On April 23, 2004, the Court issued an Order granting in part
and denying in part Defendants' Motion for Summary Judgment.
Pursuant to the Court's April 23, 2004 Order, Plaintiff's unfair
competition and intentional infliction of emotional distress
claims were dismissed. However, Defendants' Motion for Summary
Judgment was denied with respect to Plaintiff's claims for: (1)
FMLA/CFRA interference, (2) FMLA/CFRA retaliation, and (3)
wrongful termination.*fn4 Also pursuant to the Court's April
23, 2004 Order, the parties were referred to Magistrate Judge
Chen for a further Settlement Conference.
On April 29, 2004, the parties participated in a Settlement
Conference with Magistrate Judge Chen.

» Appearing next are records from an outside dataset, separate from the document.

Carbon fixation pathways in prokaryotes in Calditerrivibrio nitroreducens (strain DSM 19672 / NBRC 101217 / Yu37-1)
Subsystem of Path2Models BMID000000140866, a genome-scale metabolic model of Calditerrivibrio nitroreducens (strain DSM 19672 / NBRC 101217 / Yu37-1). It holds 30 reactions and 64 genes.
The model assigns no subsystems; reactions are grouped by the KEGG pathway of their KEGG reaction. Arrows are two-way because the pipeline did not curate directions.

1. Succinate:CoA ligase (ADP-forming) (MNXR4958_i), EC 6.2.1.4, 6.2.1.5
   ADP + phosphate + succinyl-CoA(5-) ⇌ CoA + succinate(2-) + ATP  (intracellular)
   Genes: Calni_0353 or Calni_0354

2. Succinate:(acceptor) oxidoreductase (MNXR55430_i), EC 1.3.5.1, 1.3.99.1
   H(+) + succinate(2-) + FAD ⇌ H(+) + FADH2 + fumarate(2-)  (intracellular)
   Genes: Calni_1263 or Calni_1264 or Calni_1265 or Calni_1266

3. (S)-malate hydro-lyase (fumarate-forming) (MNXR2338_i), EC 4.2.1.2
   H2O + fumarate(2-) ⇌ (S)-malate  (intracellular)
   Genes: Calni_0380 or Calni_0987 or MetaCyc_GHD1_389_MONOMER or MetaCyc_GHD1_1005_MONOMER

4. (S)-malate:NAD+ oxidoreductase (MNXR3464_i), EC 1.1.1.299, 1.1.1.37, 1.1.1.38
   H(+) + NADH(2-) + oxaloacetate ⇌ NAD(+) + (S)-malate  (intracellular)
   Genes: Calni_0463 or MetaCyc_GHD1_472_MONOMER

5. succinyl-CoA:malate CoA-transferase (MNXR14596_i), EC 2.8.3.-
   succinyl-CoA(5-) + (S)-malate ⇌ (S)-malyl-CoA + succinate(2-)  (intracellular)
   Genes: Calni_0353 or Calni_0354

6. (S)-3-Hydroxybutanoyl-CoA:NAD+ oxidoreductase (MNXR2899_i), EC 1.1.1.157, 1.1.1.211, 1.1.1.35
   H(+) + NADH(2-) + acetoacetyl-CoA(4-) ⇌ (S)-3-hydroxybutanoyl-CoA(4-) + NAD(+)  (intracellular)
   Genes: Calni_0350

7. (S)-3-Hydroxybutanoyl-CoA hydro-lyase (MNXR1863_i), EC 4.2.1.-, 4.2.1.116, 4.2.1.17, 4.2.1.55
   H2O + crotonoyl-CoA(4-) ⇌ (S)-3-hydroxybutanoyl-CoA(4-)  (intracellular)
   Genes: Calni_0342 or MetaCyc_GHD1_1298_MONOMER or MetaCyc_GHD1_1349_MONOMER

8. 5-methyltetrahydrofolate:NAD+ oxidoreductase (MNXR3644_i), EC 1.5.1.20
   H(+) + NADH(2-) + (6R)-5,10-methylenetetrahydrofolate ⇌ 5-methyltetrahydrofolate(2-) + NAD(+)  (intracellular)
   Genes: Calni_1364 or MetaCyc_GHD1_1397_MONOMER

9. isocitrate hydro-lyase (cis-aconitate-forming) (MNXR30609_i), EC 4.2.1.3
   H2O + cis-aconitate(3-) ⇌ isocitrate(3-)  (intracellular)
   Genes: Calni_0986 or Calni_1064

10. Isocitrate:NADP+ oxidoreductase (decarboxylating) (MNXR31729_i), EC 1.1.1.42
   CO(2) + 2-oxoglutarate + NADPH ⇌ NADP(+) + isocitrate(3-)  (intracellular)
   Genes: Calni_0462

11. 5,10-methylenetetrahydrofolate:NADP+ oxidoreductase (MNXR3642_i), EC 1.5.1.5
   (6R)-5,10-methylenetetrahydrofolate + NADP(+) ⇌ (6R)-5,10-methenyltetrahydrofolate + NADPH  (intracellular)
   Genes: Calni_0007 or MetaCyc_GHD1_7_MONOMER

12. 5,10-Methenyltetrahydrofolate 5-hydrolase (decyclizing) (MNXR3641_i), EC 3.5.4.9, 6.3.4.3
   H2O + (6R)-5,10-methenyltetrahydrofolate ⇌ H(+) + 10-formyltetrahydrofolate(2-)  (intracellular)
   Genes: Calni_0007 or MetaCyc_GHD1_7_MONOMER

13. Formate:tetrahydrofolate ligase (ADP-forming) (MNXR2319_i), EC 3.5.4.9, 6.3.4.3
   ATP + formate + (6S)-5,6,7,8-tetrahydrofolate ⇌ 10-formyltetrahydrofolate(2-) + ADP + phosphate  (intracellular)
   Genes: Calni_0660 or Calni_1080 or MetaCyc_GHD1_7_MONOMER

14. formate:NADP+ oxidoreductase (MNXR6148_i), EC 1.2.1.2, 1.2.1.43
   formate + NADP(+) ⇌ CO(2) + NADPH  (intracellular)
   Genes: Calni_1870 or Calni_0318

15. 2-oxoglutarate:ferredoxin oxidoreductase (decarboxylating) (MNXR3972_i), EC 1.2.7.3
   2 H(+) + CO(2) + 2 reduced ferredoxin + succinyl-CoA(5-) ⇌ CoA + 2 oxidized ferredoxin + 2-oxoglutarate  (intracellular)
   Genes: Calni_0282 or Calni_0283 or Calni_0284 or Calni_0285 or Calni_0464 or Calni_0465 or Calni_0466 or Calni_0467 or Calni_1986 or Calni_1987 or Calni_0875

16. pyruvate:ferredoxin 2-oxidoreductase (CoA-acetylating) (MNXR56605_i), EC 1.2.7.-, 1.2.7.1
   H(+) + CO(2) + reduced ferredoxin + acetyl-CoA(4-) ⇌ CoA + oxidized ferredoxin + pyruvate  (intracellular)
   Genes: Calni_0900 or Calni_0875 or MetaCyc_GHD1_918_MONOMER

17. Pyruvate:carbon-dioxide ligase (ADP-forming) (MNXR4112_i), EC 6.4.1.1
   pyruvate + ATP + bicarbonate ⇌ H(+) + oxaloacetate + ADP + phosphate  (intracellular)
   Genes: Calni_0495 or MetaCyc_GHD1_505_MONOMER

18. acetyl-CoA:oxaloacetate C-acetyltransferase [(pro-S)-carboxymethyl-forming, ADP-phosphorylating] (MNXR389_i), EC 2.3.3.8, 4.1.3.6
   CoA + citrate + ATP ⇌ acetyl-CoA(4-) + oxaloacetate + ADP + phosphate  (intracellular)
   Genes: Calni_1272

19. Acetate:CoA ligase (AMP-forming) (MNXR453_i), EC 6.2.1.1
   diphosphate(3-) + AMP + acetyl-CoA(4-) ⇌ CoA + acetate + ATP  (intracellular)
   Genes: Calni_0290 or Calni_0865

20. ATP:acetate phosphotransferase (MNXR390_i), EC 2.7.2.1, 2.7.2.15
   acetyl phosphate(2-) + ADP ⇌ acetate + ATP  (intracellular)
   Genes: Calni_0765 or MetaCyc_GHD1_779_MONOMER

21. Acetyl-CoA:acetyl-CoA C-acetyltransferase (MNXR341_i), EC 2.3.1.16, 2.3.1.9
   CoA + acetoacetyl-CoA(4-) ⇌ 2 acetyl-CoA(4-)  (intracellular)
   Genes: Calni_1354

22. acetyl-CoA:phosphate acetyltransferase (MNXR4502_i), EC 2.3.1.8
   CoA + acetyl phosphate(2-) ⇌ acetyl-CoA(4-) + phosphate  (intracellular)
   Genes: Calni_0766 or MetaCyc_GHD1_780_MONOMER

23. Acetyl-CoA:carbon-dioxide ligase (ADP-forming) (MNXR358_i), EC 6.4.1.2
   H(+) + malonyl-CoA(5-) + ADP + phosphate ⇌ acetyl-CoA(4-) + ATP + bicarbonate  (intracellular)
   Genes: Calni_0050 or Calni_0234 or Calni_0235 or Calni_0565 or Calni_1067

24. Propanoyl-CoA:carbon-dioxide ligase (ADP-forming) (MNXR4384_i), EC 6.4.1.3
   H(+) + (S)-methylmalonyl-CoA(5-) + ADP + phosphate ⇌ ATP + bicarbonate + propionyl-CoA(4-)  (intracellular)
   Genes: Calni_0564

25. phosphate:oxaloacetate carboxy-lyase (adding phosphate;phosphoenolpyruvate-forming) (MNXR4381_i), EC 4.1.1.31
   H(+) + oxaloacetate + phosphate ⇌ CO(2) + H2O + phosphoenolpyruvate  (intracellular)
   Genes: Calni_0829

26. ATP:pyruvate,phosphate phosphotransferase (MNXR4389_i), EC 2.7.9.1
   pyruvate + ATP + phosphate ⇌ H(+) + diphosphate(3-) + AMP + phosphoenolpyruvate  (intracellular)
   Genes: Calni_2058 or MetaCyc_GHD1_2106_MONOMER

27. ATP:pyruvate,water phosphotransferase (MNXR4414_i), EC 2.7.9.2
   H2O + pyruvate + ATP ⇌ 2 H(+) + AMP + phosphoenolpyruvate + phosphate  (intracellular)
   Genes: Calni_1845

28. citrate hydro-lyase (cis-aconitate-forming) (MNXR443_i), EC 4.2.1.3, 4.2.1.4
   H2O + cis-aconitate(3-) ⇌ citrate  (intracellular)
   Genes: Calni_0986 or Calni_1064 or MetaCyc_GHD1_1004_MONOMER or MetaCyc_GHD1_1085_MONOMER

29. (R)-Methylmalonyl-CoA CoA-carbonylmutase (MNXR3604_i), EC 5.4.99.2
   succinyl-CoA(5-) ⇌ (R)-methylmalonyl-CoA(5-)  (intracellular)
   Genes: Calni_0567

30. Methylmalonyl-CoA epimerase (MNXR3601_i), EC 5.1.99.1
   (R)-methylmalonyl-CoA(5-) ⇌ (S)-methylmalonyl-CoA(5-)  (intracellular)
   Genes: Calni_1046

Genes: Calni_0290, Calni_0865, Calni_0282, Calni_0283, Calni_0284, Calni_0285, Calni_0464, Calni_0465, Calni_0466, Calni_0467, Calni_1986, Calni_1987, Calni_0875, Calni_0353, Calni_0354, Calni_0380, Calni_0987, MetaCyc_GHD1_389_MONOMER, MetaCyc_GHD1_1005_MONOMER, Calni_0986, Calni_1064, MetaCyc_GHD1_1004_MONOMER, MetaCyc_GHD1_1085_MONOMER, Calni_0463, MetaCyc_GHD1_472_MONOMER, Calni_0495, MetaCyc_GHD1_505_MONOMER, Calni_0350, Calni_1354, Calni_0567, Calni_1046, Calni_0564, Calni_0766, MetaCyc_GHD1_780_MONOMER, Calni_0765, MetaCyc_GHD1_779_MONOMER, Calni_0462, Calni_2058, MetaCyc_GHD1_2106_MONOMER, Calni_0050, Calni_0234, Calni_0235, Calni_0565, Calni_1067, Calni_1263, Calni_1264, Calni_1265, Calni_1266, Calni_1364, MetaCyc_GHD1_1397_MONOMER, Calni_0007, MetaCyc_GHD1_7_MONOMER, Calni_1870, Calni_0318, Calni_0342, MetaCyc_GHD1_1298_MONOMER, MetaCyc_GHD1_1349_MONOMER, Calni_0900, MetaCyc_GHD1_918_MONOMER, Calni_0660, Calni_1080, Calni_1272, Calni_0829, Calni_1845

During the Settlement
Conference, GNC offered Plaintiff $65,000 to settle the case.
Plaintiff's counsel contends, however, that Judge Chen did not
communicate the $65,000 offer to him. See Supp. Decl. of
Michael Hoffman ("Supp. Hoffman Decl.") at ¶ 1. Since Plaintiff
was not willing to settle for an amount below six figures, the
Settlement Conference was terminated. Id.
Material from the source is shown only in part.